Step 2: Quantify Activities in the Case of Plurality

When a company engages in multiple activities, it is necessary to determine which is principal by applying the appropriate criterion: turnover for commercial activities, workforce for industrial activities. The analysis should cover a representative period (typically the last two or three fiscal years).

Step 3: Verify the Scope of Application of the Convention

Once the main activity is identified, it is necessary to verify that the contemplated agreement indeed covers this activity within its professional and territorial scope. The scope of application is defined in the early clauses of each collective bargaining agreement. Some activities may fall into a “conventional vacuum” if no agreement specifically covers the sector.

Step 4: Consult an Expert in Case of Doubt

In the event of a lingering doubt, it is highly recommended to solicit the expertise of a lawyer specialized in labor law. DAIRIA Avocats has extensive expertise in determining applicable collective bargaining agreements and can conduct a complete audit of your company’s conventional situation.

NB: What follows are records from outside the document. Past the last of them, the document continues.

Downregulation of ERBB2 signaling

Organism: Drosophila melanogaster
Source: Reactome R-DME-8863795

Inferred computationally, by protein orthology, from the curated human pathway; names of forms and residue numbers follow that pathway's proteins.

Parent pathway: Signaling by ERBB2
Sub-pathways:
- Downregulation of ERBB2:ERBB3 signaling

References, PMID: 19933325, 17210635, 21376233, 25081058, 12239347

Steps (the source gives no order):

Step 1. PTPN18 dephosphorylates ERBB2 at Y1196, Y1112 and Y1248
Equation: 3 H2O [cytosol] + Phosphorylated ERBB2:EGFR heterodimers:PTPN18 [plasma membrane] => Phosphorylated ERBB2(dephosphorylated at Y1196,Y1112 and Y1248):EGFR heterodimers:PTPN18 [plasma membrane] + 3 Pi [cytosol]
Catalyst: Phosphorylated ERBB2:EGFR heterodimers:PTPN18 [plasma membrane], protein tyrosine phosphatase activity (EC 3.1.3.48)
Where:
  Phosphorylated ERBB2:EGFR heterodimers:PTPN18 = complex of Ghost homologue of PTPN18, Phosphorylated ERBB2:EGFR heterodimers
  Phosphorylated ERBB2:EGFR heterodimers = any of EGF:p-6Y-EGFR:p-6Y,Y1112-ERBB2, EGF:p-6Y-EGFR:p-7Y,Y1112-ERBB2
  EGF:p-6Y-EGFR:p-6Y,Y1112-ERBB2 = complex of p-6Y,Y1112-ERBB2 (Egfr), EGF:p-6Y-EGFR
  p-6Y,Y1112-ERBB2 (Egfr): with O4'-phospho-L-tyrosine at 1023, O4'-phospho-L-tyrosine at 1112, O4'-phospho-L-tyrosine at 1139, O4'-phospho-L-tyrosine at 1196, O4'-phospho-L-tyrosine at 1221, O4'-phospho-L-tyrosine at 1222, O4'-phospho-L-tyrosine at 1248
  EGF:p-6Y-EGFR = complex of cue(971-1023), p-6Y-EGFR (Egfr)
  p-6Y-EGFR (Egfr): with O4'-phospho-L-tyrosine at 1016, O4'-phospho-L-tyrosine at 1069, O4'-phospho-L-tyrosine at 1092, O4'-phospho-L-tyrosine at 1110, O4'-phospho-L-tyrosine at 1172, O4'-phospho-L-tyrosine at 1197
  EGF:p-6Y-EGFR:p-7Y,Y1112-ERBB2 = complex of p-7Y,Y1112-ERBB2 (Egfr), EGF:p-6Y-EGFR
  p-7Y,Y1112-ERBB2 (Egfr): with O4'-phospho-L-tyrosine at 1023, O4'-phospho-L-tyrosine at 1112, O4'-phospho-L-tyrosine at 1139, O4'-phospho-L-tyrosine at 1196, O4'-phospho-L-tyrosine at 1221, O4'-phospho-L-tyrosine at 1222, O4'-phospho-L-tyrosine at 1248, O4'-phospho-L-tyrosine at 877
  Phosphorylated ERBB2(dephosphorylated at Y1196,Y1112 and Y1248):EGFR heterodimers:PTPN18 = complex of Ghost homologue of PTPN18, Phosphorylated ERBB2(dephosphorylated at Y1196,Y1112 and Y1248):EGFR heterodimers
  Phosphorylated ERBB2(dephosphorylated at Y1196,Y1112 and Y1248):EGFR heterodimers = any of EGF:p-6Y-EGFR:p-Y1023,Y1139,Y1221,Y1222-ERBB2, EGF:p-6Y-EGFR:p-Y877,Y1023,Y1139,Y1221,Y1222-ERBB2
  EGF:p-6Y-EGFR:p-Y1023,Y1139,Y1221,Y1222-ERBB2 = complex of EGF:p-6Y-EGFR, p-Y1023,Y1139,Y1221,Y1222-ERBB2 (Egfr)
  p-Y1023,Y1139,Y1221,Y1222-ERBB2 (Egfr): with O4'-phospho-L-tyrosine at 1023, O4'-phospho-L-tyrosine at 1139, O4'-phospho-L-tyrosine at 1221, O4'-phospho-L-tyrosine at 1222
  EGF:p-6Y-EGFR:p-Y877,Y1023,Y1139,Y1221,Y1222-ERBB2 = complex of p-Y877,Y1023,Y1139,Y1221,Y1222-ERBB2 (Egfr), EGF:p-6Y-EGFR
  p-Y877,Y1023,Y1139,Y1221,Y1222-ERBB2 (Egfr): with O4'-phospho-L-tyrosine at 877, O4'-phospho-L-tyrosine at 1023, O4'-phospho-L-tyrosine at 1139, O4'-phospho-L-tyrosine at 1221, O4'-phospho-L-tyrosine at 1222
References, PMID: 25081058, 14660651

Step 2. MATK (CSK homologous kinase) binds phosphorylated ERBB2
Equation: MATK (Csk) [cytosol] + p-ERBB2 heterodimers [plasma membrane] => p-ERBB2 heterodimers:MATK [plasma membrane]
Where:
  p-ERBB2 heterodimers = any of p-6Y-ERBB2 heterodimers, Autophosphorylated p-Y877-ERBB2 heterodimers
  p-6Y-ERBB2 heterodimers = any of EGF:p-6Y-EGFR:p-6Y,Y1112-ERBB2, NRG1/2:p-10Y-ERBB3:p-Y-ERBB2, NRGs/EGFLs:p-ERBB4:p-6Y-ERBB2
  NRG1/2:p-10Y-ERBB3:p-Y-ERBB2 = complex of p-Y-ERBB2 (Egfr), NRG1/2:p-10Y-ERBB3
  p-Y-ERBB2 (Egfr): with O4'-phospho-L-tyrosine
  NRG1/2:p-10Y-ERBB3 = complex of vn(112-404), p-10Y-ERBB3-1 (Egfr)
  p-10Y-ERBB3-1 (Egfr): with O4'-phospho-L-tyrosine at 1328, O4'-phospho-L-tyrosine at 1054, O4'-phospho-L-tyrosine at 1197, O4'-phospho-L-tyrosine at 1199, O4'-phospho-L-tyrosine at 1222, O4'-phospho-L-tyrosine at 1224, O4'-phospho-L-tyrosine at 1260, O4'-phospho-L-tyrosine at 1262, O4'-phospho-L-tyrosine at 1276, O4'-phospho-L-tyrosine at 1289
  NRGs/EGFLs:p-ERBB4:p-6Y-ERBB2 = any of NRGs/EGFLs:p-ERBB4cyt2:p-6Y-ERBB2, NRGs/EGFLs:p-ERBB4cyt1:p-6Y-ERBB2
  NRGs/EGFLs:p-ERBB4cyt2:p-6Y-ERBB2 = complex of NRGs/EGF-like ligands:p-ERBB4cyt2, p-6Y-ERBB2 (Egfr)
  NRGs/EGF-like ligands:p-ERBB4cyt2 = complex of p-Y1172,Y1226-ERBB4 JM-A CYT-2 isoform (Egfr), vn(20-241)
  p-Y1172,Y1226-ERBB4 JM-A CYT-2 isoform (Egfr): with O4'-phospho-L-tyrosine at 1172, O4'-phospho-L-tyrosine at 1226
  p-6Y-ERBB2 (Egfr): with O4'-phospho-L-tyrosine at 1023, O4'-phospho-L-tyrosine at 1139, O4'-phospho-L-tyrosine at 1196, O4'-phospho-L-tyrosine at 1221, O4'-phospho-L-tyrosine at 1222, O4'-phospho-L-tyrosine at 1248
  NRGs/EGFLs:p-ERBB4cyt1:p-6Y-ERBB2 = complex of NRGs/EGF-like ligands:p-ERBB4cyt1, p-6Y-ERBB2 (Egfr)
  NRGs/EGF-like ligands:p-ERBB4cyt1 = complex of p-ERBB4cyt1, vn(20-241)
  p-ERBB4cyt1 = any of p-Y1056,Y1188,Y1242-ERBB4 JM-A CYT-1 isoform (Egfr), p-Y1046,Y1178,Y1232-ERBB4 JM-B CYT-1 isoform (Egfr)
  p-Y1056,Y1188,Y1242-ERBB4 JM-A CYT-1 isoform (Egfr): with O4'-phospho-L-tyrosine at 1056, O4'-phospho-L-tyrosine at 1188, O4'-phospho-L-tyrosine at 1242
  p-Y1046,Y1178,Y1232-ERBB4 JM-B CYT-1 isoform (Egfr): with O4'-phospho-L-tyrosine at 1046, O4'-phospho-L-tyrosine at 1178, O4'-phospho-L-tyrosine at 1232
  Autophosphorylated p-Y877-ERBB2 heterodimers = any of EGF:p-6Y-EGFR:p-7Y,Y1112-ERBB2, NRG1/2:p-10Y-ERBB3:p-Y,877-ERBB2, NRGs/EGFLs:p-ERBB4:p-7Y-ERBB2
  NRG1/2:p-10Y-ERBB3:p-Y,877-ERBB2 = complex of p-Y,Y877-ERBB2 (Egfr), NRG1/2:p-10Y-ERBB3
  p-Y,Y877-ERBB2 (Egfr): with O4'-phospho-L-tyrosine, O4'-phospho-L-tyrosine at 877
  NRGs/EGFLs:p-ERBB4:p-7Y-ERBB2 = any of NRGs/EGFLs:p-ERBB4cyt1:p-7Y-ERBB2, NRGs/EGFLs:p-ERBB4cyt2:p-7Y-ERBB2
  NRGs/EGFLs:p-ERBB4cyt1:p-7Y-ERBB2 = complex of NRGs/EGF-like ligands:p-ERBB4cyt1, p-7Y-ERBB2 (Egfr)
  p-7Y-ERBB2 (Egfr): with O4'-phospho-L-tyrosine at 1023, O4'-phospho-L-tyrosine at 1139, O4'-phospho-L-tyrosine at 1196, O4'-phospho-L-tyrosine at 1221, O4'-phospho-L-tyrosine at 1222, O4'-phospho-L-tyrosine at 1248, O4'-phospho-L-tyrosine at 877
  NRGs/EGFLs:p-ERBB4cyt2:p-7Y-ERBB2 = complex of p-7Y-ERBB2 (Egfr), NRGs/EGF-like ligands:p-ERBB4cyt2
  p-ERBB2 heterodimers:MATK = complex of MATK (Csk), p-ERBB2 heterodimers
References, PMID: 9461599
Follows, from another pathway: Trans-autophosphorylation of p-Y877-ERBB2 heterodimers (in Signaling by ERBB2); Trans-autophosphorylation of ERBB2 heterodimers (in Signaling by ERBB2)

Step 3. CUL5 mediates ubiquitination of ERBB2
Equation: ERBB2:ERBIN:HSP90:CDC37 [plasma membrane] + ubiquitin [cytosol] => Ub-ERBB2:ERBIN:HSP90:CDC37 [plasma membrane]
Catalyst: CUL5 [cytosol], ubiquitin-protein transferase activity (EC 6.3.2.19)
Where:
  ERBB2:ERBIN:HSP90:CDC37 = complex of Ghost homologue of ERBIN, HSP90, ERBB2 (Egfr), CDC37
  HSP90 = complex of 2 HSP90AA1 (Hsp83)
  CDC37 (as a complex) = complex of 2 CDC37
  ubiquitin = any of UBI-P63E 12 (RpL40), Ubi-p5E(1-76), UBI-P63E 1, UBI-P63E 2, UBI-P63E 3, UBI-P63E 11 (RpS27A), RpS27A(77-152)
  Ub-ERBB2:ERBIN:HSP90:CDC37 = complex of Ghost homologue of ERBIN, ubiquitin, HSP90, ERBB2 (Egfr), CDC37
References, PMID: 19933325

Step 4. CHIP (STUB1) mediates ubiquitination of ERBB2
Equation: ERBB2:ERBIN:HSP90:CDC37 [plasma membrane] + 2 ubiquitin [cytosol] => Ub-ERBB2:ERBIN:Ub-HSP90:CDC37 [plasma membrane]
Catalyst: STUB1 [cytosol], ubiquitin-protein transferase activity (EC 6.3.2.19)
Where:
  Ub-ERBB2:ERBIN:Ub-HSP90:CDC37 = complex of Ghost homologue of ERBIN, 2 ubiquitin, HSP90, ERBB2 (Egfr), CDC37
References, PMID: 12239347

Participating genes (sub-pathways included) (15): Akt, Cdc37, Csk, Cul5, Egfr, Hsp83, RpL40, RpS27A, STUB1, Ubi-p5E, Ubi-p63E, Usp8, cue, elgi, vn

Recent Case Law and Developments

The case law of the Cour de cassation continues to refine the criteria for determining the main activity. Among the significant recent decisions:

  • Cass. soc., April 5, 2023, n° 21-24.671: the Court reiterates that the main activity is assessed at the company level as a whole, not at the level of a department or employee category;
  • Cass. soc., March 8, 2023, n° 21-19.475: confirmation that the APE code constitutes only a simple presumption, which can be refuted by evidence of the actually performed activity;
  • Cass. soc., November 15, 2023, n° 22-14.832: in cases of multiple inseparable activities, the judge must determine which activity best characterizes the company’s purpose.

FAQ: Collective Bargaining Agreement and Multiple Activities

My company has two activities of comparable size. How to decide?

The relevant criterion should be applied based on the nature of the company: turnover for commercial enterprises, and workforce for industrial enterprises. If the two activities are perfectly equal, case law tends to favor the activity that best characterizes the company’s primary objective, considering its history, positioning, and prospects.

My APE code does not correspond to my actual activity. Should I change my convention?

Yes. The APE code has only indicative value and does not determine the applicable agreement. The actual and primary activity takes precedence. If there is a discrepancy, you must apply the convention related to your actual activity and request the modification of your APE code from INSEE.

Can a different collective bargaining agreement be applied voluntarily?

An employer may choose to voluntarily apply a more favorable agreement than the one to which it would normally be subject. However, this voluntary application does not exempt the employer from respecting the mandatory provisions of the convention that actually applies. It also creates a commitment that the employer can only denounce according to the denunciation rules of traditional practices.

What happens during a merger if the two companies have different conventions?

The absorbed company’s agreement is challenged. Transferred employees retain the benefit of their previous convention for a maximum of 15 months (3 months’ notice + 12 months of survival). During this period, the employer must negotiate a substitution agreement. If this does not occur, the receiving company’s convention applies, with the guarantee of maintaining the annual salary earned during the last 12 months.

Can each establishment of my company have its own convention?

Yes, provided that each establishment operates a distinct and autonomous activity. Case law requires that the establishment constitutes a genuine independent center of activity, with its own management, workforce, and activity. Simple internal departments are not sufficient.

Can an employee contest the convention applied by their employer?

Yes. An employee can take the matter to the labor court to establish that the convention actually applicable is different from that applied by the employer. They can seek wage and conventional benefits claims for up to three years, as well as damages for the harm suffered.